Wednesday, September 15, 2010

Awareness!!

Why the hell have I not written something on this before?

Fucking Awareness! That's all I have to say.

It's responsible for everything. Everything good, that is.

I'm pretty sure that the majority of us do everything we do with no awareness to it whatsoever. I am guilty of this myself to some degree. Definitely not as much as I used to be though.

I have accepted, for example, that eating food without being aware of what's in it, will make me fat. In fact eating certain amounts of food will do the same thing, if not consciously monitored. I have been concious of this now for approximately 8 years. 8 years, watching everything I eat and drink. Damn if that doesn't take awareness just to execute.

There was a time when not being aware of who I was or where I was, was difficult to deal with. Man if that wasn't a huge wake-up call I dunno what was. I used to get these crazy panic attacks just from day dreaming, I think. Just spending too much time thinking. Projecting. Escaping. All the usual shit we try to justify a lot.

I cannot think of one negative thing about being aware of what you're doing.

Yeah yeah yeah, so you know what I'm talking about. But strangely enough, most people have no idea at all.

Obese people, Drunks, Drug addicts, Abusive people, Bigots, Zealots, Prejudiced people and so on.

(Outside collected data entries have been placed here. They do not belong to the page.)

Paper: PMC8699628
Source: Rummagene, which extracts columns of genes from supplementary tables. Genes are given as human symbols even where the study used another organism, and not in the table's order.

Column: cancers-13-06232.nxml--Gene_Names
Caption: of several CSC-related genes were significantly altered by Efavirenz treatment and are displayed in **Table 1**  CSC-related genes involved in Efavirenz-induced cancer responses for triple-negative breast cancer cell lines (MCF10A, MCF10AT, MCF10CA1α and MDA-MB-231)PROCRMED8DMXL2CHMP4BACSL3FASNSCD
Genes (7): ACSL3, CHMP4B, DMXL2, FASN, MED8, PROCR, SCD
Paper: PMC4827884
Gene lists read by software from the paper's tables and supplementary files (Rummagene). Names were converted to human gene symbols, whatever the organism studied; row order is not kept.

Column: ibpc-9-059.nxml--Gene
Caption: and potential for bias,28 and this mode of scientific inquiry has largely been abandoned. **Table 1**  Summary of candidate gene pharmacogenetics studies using antihypertensive medicationsACECYP2D6ADRB1ADRB2GRK4NEDD4L
Genes (6): ACE ADRB1 ADRB2 CYP2D6 GRK4 NEDD4L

All unconscious. All spending too much time thinking about things. All trying to get away from their thoughts or changing the world to suit their "dream" world. People who continue to try "lose weight" without ever changing the process that makes them so to begin with. People who refuse to acknowledge they have a problem or the reality of their condition. People who use stimulants to give them a bigger kick of reality, to lose "inhibitions" (in other words, the thoughts that make them insecure) People who fabricate differences in races based on scrutiny and bias. People who aren't happy enough to be alive, but are afraid of death, like it's separable from life. People who cling so hard to possessions and  items rather than the common good of mankind. People who think their situation is the only "right" way to be. It's actually a strain to put myself in their shoes.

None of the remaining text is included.